60. A method comprising: providing a fluid containing an emulsion defined by a continuous and a discontinuous phase defined by a plurality of fluid droplets; and solidifying at least a portion of the discontinuous phase without solidifying the continuous phase.

61. The method of claim 60, further comprising polymerizing the continuous phase.

62. The method of claim 61, comprising polymerizing the continuous phase using ultraviolet light.

63. The method of claim 60, wherein the fluid droplets have an average dimension of no more than about 100 run.

64. The method of claim 60, further comprising agglomerating the solidified discontinuous phase.

65. A method, comprising: providing emulsified fluid droplets, each droplet defined by a continuous and a discontinuous phase; condensing the discontinuous phase in each fluid droplet in one portion of the fluid droplet; and polymerizing the continuous phase in each fluid droplet.

66. The method of claim 65, wherein the continuous phase and the discontinuous phase are substantially immiscible.

67. The method of claim 65, wherein the discontinuous phase is liquid.

68. The method of claim 65, wherein the discontinuous phase is solid.

69. The method of claim 65, comprising polymerizing the continuous phase using ultraviolet light.

70. The method of claim 65, wherein the fluid droplets have an average dimension of no more than about 100 nm.
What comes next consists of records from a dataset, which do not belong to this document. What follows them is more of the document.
Sjogren's Syndrome
Homo sapiens, Comparative Toxicogenomics Database

Identifier: MESH:D012859

Marker or mechanism genes (13):
- DGKQ (diacylglycerol kinase theta): PMID 24097067
- FCGR2A (Fc gamma receptor IIa): PMID 24097067
- GTF2I (general transcription factor IIi): PMID 24097066
- IL12A (interleukin 12A): PMID 24097067
- IRAK1BP1 (interleukin 1 receptor associated kinase 1 binding protein 1): PMID 24097067
- ITSN2 (intersectin 2): PMID 24097067
- NCF1 (neutrophil cytosolic factor 1): PMID 28135245
- PHIP (PHIP subunit of CUL4-Ring ligase complex): PMID 24097067
- PRDM1 (PR/SET domain 1): PMID 24097067
- PTTG1 (PTTG1 regulator of sister chromatid separation, securin): PMID 24097067
- STAT4 (signal transducer and activator of transcription 4): PMID 24097066, 24097067
- TNFAIP3 (TNF alpha induced protein 3): PMID 24097066, 24097067
- TNIP1 (TNFAIP3 interacting protein 1): PMID 24097067
ASB13 (Homo sapiens): relations recorded in curated interaction databases

ASB13 interacts with AMBRA1 (BioGRID) [PMID 30166453]; ASB9 (IntAct/BioGRID) [PMID 32296183]; ATN1 (IntAct) [PMID 32814053]; ATXN1 (IntAct) [PMID 32814053]; CCT8 (BioGRID) [PMID 24337577]; CUL3 (BioGRID) [PMID 35563538]; CUL5 (IntAct/BioGRID) [PMID 21145461, 24337577, 28514442, 31253590, 33961781]; DMWD (IntAct) [PMID 32814053]; DNM1 (IntAct/BioGRID) [PMID 16169070]; DUSP23 (IntAct/BioGRID) [PMID 21900206]; ELOB (BioGRID) [PMID 24337577, 31253590]; ELOC (BioGRID) [PMID 24337577]; F13A1 (IntAct) [PMID 32814053]; HAPLN2 (IntAct/BioGRID) [PMID 32296183]; HIF1AN (IntAct/BioGRID) [PMID 16189514, 26972000, 33961781]; KLF11 (IntAct) [PMID 32814053]; KLK6 (IntAct) [PMID 32814053]; KRTAP11-1 (IntAct/BioGRID) [PMID 32296183]; KRTAP15-1 (IntAct/BioGRID) [PMID 32296183]; MARK3 (IntAct/BioGRID) [PMID 16169070]; MOV10 (BioGRID) [PMID 22658674]; MSRB3 (IntAct/BioGRID) [PMID 32296183]; NPRL3 (BioGRID) [PMID 33961781]; NUDT3 (IntAct/BioGRID) [PMID 16169070, 21900206]; NXF1 (BioGRID) [PMID 22658674].
ASB13 interacts with OXER1 (IntAct/BioGRID) [PMID 32296183]; PANK2 (IntAct) [PMID 32814053]; POGZ (IntAct) [PMID 32296183]; POLR3A (BioGRID) [PMID 24337577]; POU6F2 (IntAct/BioGRID) [PMID 32296183]; PRKN (IntAct) [PMID 32814053]; RIGI (BioGRID) [PMID 32513696]; RNF11 (IntAct) [PMID 32814053]; RNF7 (BioGRID) [PMID 24337577, 33961781]; SNCA (IntAct) [PMID 32814053]; SPRED1 (IntAct) [PMID 32814053]; SSBP1 (BioGRID) [PMID 24337577]; TARDBP (IntAct) [PMID 32814053]; TRIM25 (BioGRID) [PMID 29117863]; TRIP13 (IntAct/BioGRID) [PMID 16189514, 32296183]; TTF2 (BioGRID) [PMID 33961781]; UBAP2 (IntAct/BioGRID) [PMID 32296183]; VAC14 (IntAct/BioGRID) [PMID 25416956, 29892012, 32296183]; VHL (IntAct) [PMID 32814053]; ZMIZ2 (IntAct/BioGRID) [PMID 25416956]; ZNF581 (IntAct/BioGRID) [PMID 32296183].
# gastrocnemius (part 2 of 3)

Organism: Rattus norvegicus
Source: TISSUES (Jensen lab), experiments channel; confidence from 1 to 5
Aspect: BrendaTissueOBO

The largest and most superficial muscle of the calf of the leg arising by two heads from the condyles of the femur and attaching to a tendon that becomes part of the Achilles tendon.

Genes annotated directly: confidence 1, BodyMap, continued:
Cyba, Tyrobp, Coq10b, Zfp397, Sertad2, Ier3, Arhgdia, Utp11, Unc50, Ezh1, R3hdm4, Cdh13, Pxn, Acsl4, Jag2, Acss1, Sppl2a, Ets2, Pbx2, Creb3, Spata24, Fndc3a, Dop1a, Nap1l1, Rnf187,
Arf6, Ciroz, Tia1, Pdk1, Senp3, Eif1ad, Dctn4, Rbfox2, Ctdnep1, Slc23a2, LOC680227, Gskip, Gosr1, Nup62, Chd6, Uba2, Vps9d1, Dis3, Cnnm4, Agfg1, Nufip1, Mylip, Dtymk, Setd2, Tmem175,
Tmcc1, Nelfcd, Mycbp, Smap1, Aars1, Kyat1, Swi5, Crybg3, Ppp2cb, Med15, Ccdc93, Rps19bp1, Rcc2, Exosc1, Smim8, Qtman, Tet1, Cry2, Dhx15, Dda1, Magi1, Pigs, Rsrp1, Rapgef4, Samd4a,
Slc25a32, Nid1, Cc2d1b, Micu2, Thrb, Uqcc4, Zbtb14, Cst7, Gpat4, Brd1, Rprd1a, Ache, Agtrap, Chuk, Cdh5, Psme2, Prmt9, Pde4b, Setdb1, Rin2, Tnik, Zdhhc21, Pex16, Gba1, Rbm15,
Dock1, Tbl1x, Bcor, Dis3l, Hsdl1, Washc2c, Qki, Ppt2, Bnip3l, Myadml2, Tab1, Cep170, Sp100, Myh7b, Ipmk, Ptrh2, Grn, Poldip3, Srbd1, Tns1, Tmem143, Mtrex, Kansl1l, Atg7, Tinf2,
Mideas, Hnrnpul2, Aff4, Socs5, Rdm1, Synj2, Cib1, Coa7, Pls3, Ythdc2, Dnajc18, Ube2q1, Dnajb2, Yipf5, Mat2a, Rnf40, Wwtr1, Orc2, Nxf1, Eed, Gid8, Zbtb38, Mob2, Mlip, Itsn2,
Zcchc24, Ppp1r7, Ascc3, Dnajc8, Zdhhc3, Kdm3b, Dync1li1, Ehmt1, Ttyh2, Ppp5c, Tada2b, Hsd17b10, Cxxc5, Tmem41b, Tfdp1, Noc2l, Wdr33, LOC100911498, Rnaseh2a, Mllt11, Myo6, Rita1, Bcar1, Pds5b, Hemk2,
Gpatch2, Eml4, Eif4enif1, Snx33, Oard1, Aopep, Hexa, Cnot6l, Zc3h4, Scfd2, Zfp263, Akr7a2, Apc, Il18bp, Prdm2, Kmt5a, Lrrc47, Serp1, Ccna1, Lgi2, Fuca1, Phf23, Antxr1, Sord, Naa25,
Krr1, Mbd4, Dhx40, Rnf149, C10h17orf75, Dicer1, Pef1, Acsl5, Rtca, Fgfr1op2, Rpa1, Ralbp1, Chmp7, Taco1, Cdc23, Ank2, Ddx39a, U2af1l4, Bad, Mipep, Coa3, Cdh15, Cebpzos, Hrct1, Mccc1,
Mybbp1a, Arrdc4, Zfp189, Hnrnpd, Aldh9a1, Washc5, Mrpl38, Ggh, Dctpp1, Phlpp1, Klhl8, Fam216a, Ppil3, Lox, Baz1b, Blvrb, Tmem205, Exoc5, Sugp2, Rrp1, Dhx16, Fads2, Mmp15, Itm2c, Snrnp48,
Fgd5, Rab3il1, Cfh, Dtna, Ifrd1, Arl4a, Plxnb2, Cdc73, Plac9, Fxn, Reck, Mplkip, Dimt1, Ahcy, Emp2, Mipol1, Spryd4, Rpl31, Alpk2, Phospho2, Hscb, Zfp335, Pcbd2, Gpr157, Cyp20a1,
Prpf4b, Srgn, Slc15a4, Med6, Cep104, Fam174c, Ehd4, Dnajc9, Wdr5, Dguok, Tut7, Rflnb, Zfp317, Rbm7, Icmt, Tbl3, Rpl6-ps1, Tbc1d31, Smpdl3b, Mroh1, Cxcr4, Npc2, Tango6, Tcof1, Trappc11,
Acot2, Ap4b1, Entpd5, Plp1, Mfsd6, Tsc2, Cnpy2, Tmed9, Kmt2a, Rdh14, Mrps26, Rragc, Srsf11, Cox19, Zbtb11, Vegfb, Tmx3, Cflar, Agap3, Fam13b, Ccdc9b, Myog, Clpb, Mphosph6, Mrpl36,
Tmem185a, Zfp111, Supv3l1, Gucy1a2, Osbpl11, Camlg, Ssx2ip, Macir, Cd2bp2, Myg1, Bdp1, Atp6v0e2, Inka2, Tomm40l, Tp53, Flvcr1, Zfp958, Fads1, Dbt, Nos1, Dpysl2, Acad8, Nelfe, Pggt1b, Timm10,
Colec12, Tgoln2, Ptpn3, Ptprm, Pacsin2, Ctdspl2, Eri3, Nicn1, Axl, Smg7, Atp6v1b2, Mettl17, Zfp326, Mterf1, Rbm45, Atraid, Rab3ip, Wbp2, Smpd1, Mcee, Pgm5, Dennd5a, Ireb2, Acad11, Safb2,
Rnf31, Ap3d1, Rcbtb2, Cytl1, Tiparp, Mlycd, Grwd1, Babam1, Ppargc1a, Clp1, Tmem127, Afdn, Herc2, Fuca2, Llph, Trim8, Lrrk2, St7l, Ftsj1, Uxt, Bag3, Ccni, Ddost, Pdgfb, Ubap2l,
Rnpep, Ergic1, Hacd3, Coq5, Kiaa0319l, A0A0G2K5H6_RAT, Nr1d1, Pdcd11, Tshz1, Cipc, Ggta1, Helz, Golim4, Armh3, Ftl1, Commd10, Apool, Kpna5, Tmem258b, Ubr1, Sobp, Tent2, Tp53bp2, Rab3gap2, Vkorc1,
Pin4, Slirp, Tmx4, Mindy3, Scrib, Ric1, Rfc4, Hectd3, Chmp2b, Nars1, Ifi27l2a, Zfp422, Adgre1, Armcx3, Ermard, F7F9J5_RAT, Oxsr1, Tex2, Atp1b2, Scpep1, Clcn7, Polr3d, Rab8b, Noa1, Fdx2,
Vtn, Zfp444, Mpdu1, Snw1, Kyat3, Dido1, Ppp2r2a, Rbsn, Kank1, Lims2, Zfyve16, Zng1a, Usp22, Svip, Gpx4, Fitm2, Mrps12, Spag7, Spcs3, Ulk2, Boc, Tmem243, U2surp, Myod1, Klhl20,
C4b, Psmg3, Ppfibp2, Zfp105, Dym, Gca, Trappc8, Lsp1, Uap1, Mid1ip1, Gsr, Immp1l, Rgl2, Far1, Cndp2, Pld3, Pid1, Bet1l, Cyb5b, Trappc3, Rbbp6, Lhfpl6, Cox8a, C13h1orf21, Ldaf1,
Fhip1a, Fam78a, Ngdn, Cisd2, Mpnd, Snupn, Resf1, Stag1, Cpsf6, Nacc1, Pet100, Bcam, Tbc1d2b, Trpt1, Cdipt, Eya3, Tmem223, Mal, Acsl3, Tbk1, Snx27, Anapc1, M0RCB1_RAT, Dmrt2, Phc2,
Prkacb, Krcc1, Dcaf5, Cd4, Bag2, Mrpl37, Ganab, Oser1, LOC102546572, Pik3c3, Uqcc3, Ints4, Pip5k1c, Gpalpp1, Esm1, Ca2, Gimap9, Polr2f, Cnn3, Zfp652, Dnm2, Zzz3, Cd36, Sec23ip, C11h3orf38,
LOC499219, Tdg, Gfus, Zcchc7, Cep85l, Ddi2, Crim1, Kcnj2, Srr, Mafg, Gba2, Gbp1, Klhl22, Uggt1, Ift46, Dhrs3, Zfp867, Leo1, Ttc4, Rcn2, Crp, Cyb5r4, Dgat1, Zmynd19, Stk38,
Copz2, Alox5ap, Daam1, Matr3, Plekhf1, Rbp4, Hdgfl2, Rasa1, Larp7, Rnf6, Pdrg1, Ampd3, Hprt1, Nif3l1, Adprm, Sgms1, Gak, Zdhhc20, Trappc2l, Get3, Nr2f2, Zbtb44, Nudt21, Mtrr, Traf7,
Dnajc30, Arl6ip6, Pdgfrl, Rrn3, Nhlrc2, Utp15, Fbxo8, P3h3, Tsn, Lamtor3, Mrc2, Akr1c19, Bmp1, Prss23, Bbln, Akap10, C18h18orf32, Arhgef7, Ptgfrn, Add3, Rpap2, Mzt2, ENSRNOP00000067503, Ncln, Pofut2,
Trappc9, Zfp394, Hopx, Fap, Strip1, Spg7, Kdsr, Eif2ak1, Iqcb1, Vars1, RT1-A, Denr, Nudcd1, Erp44, Rfesd, Tmem184b, Arap1, Znhit3, Tbc1d13, Terf2ip, Eral1, As3mt, Exoc8, Fbh1, Ccdc152,
Kbtbd3, Tysnd1, Trmt2a, Nfe2l3, Repin1, Krit1, Cdc42bpb, Fbxw2, Xab2, Commd8, Mrps30, Bmpr1b, Tmcc3, Vamp7, Ntmt1, Isca2, Ankrd52, Srpk1, Klhl30, Limch1, Lztr1, Stag2, Med31, Irf9, Psmg4,
Med29, Plekha2, Tex264, Col14a1, Mrpl4, Rcn1, Rnf123, Otud5, Bcl10, Vwa7, Derl1, Gnb2, Naga, Spata7, Etl4, Asmtl, Nae1, Aox1, Zfp949, Lzts2, Sec22b, Folr2, Atp6v1c1, Kdm4c, Opa3,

71. An article, comprising: a particle having a first, generally hemispherical phase and a second, generally hemispherical phase, wherein the second generally hemispherical phase is porous.

72. The article of claim 71 , wherein the second generally hemispherical phase has a porosity of at least about 10% by volume.

73. The article of claim 71, wherein the second generally hemispherical phase has a porosity of at least about 30% by volume.

74. The article of claim 71 , wherein the second generally hemispherical phase has a porosity of at least about 50% by volume.

75 The article of claim 71, wherein the particle is a microparticle.

76. The article of claim 71, wherein the particle has a maximum dimension of no more than about 100 nm.

77. The article of claim 71, wherein the particle comprises a polymer.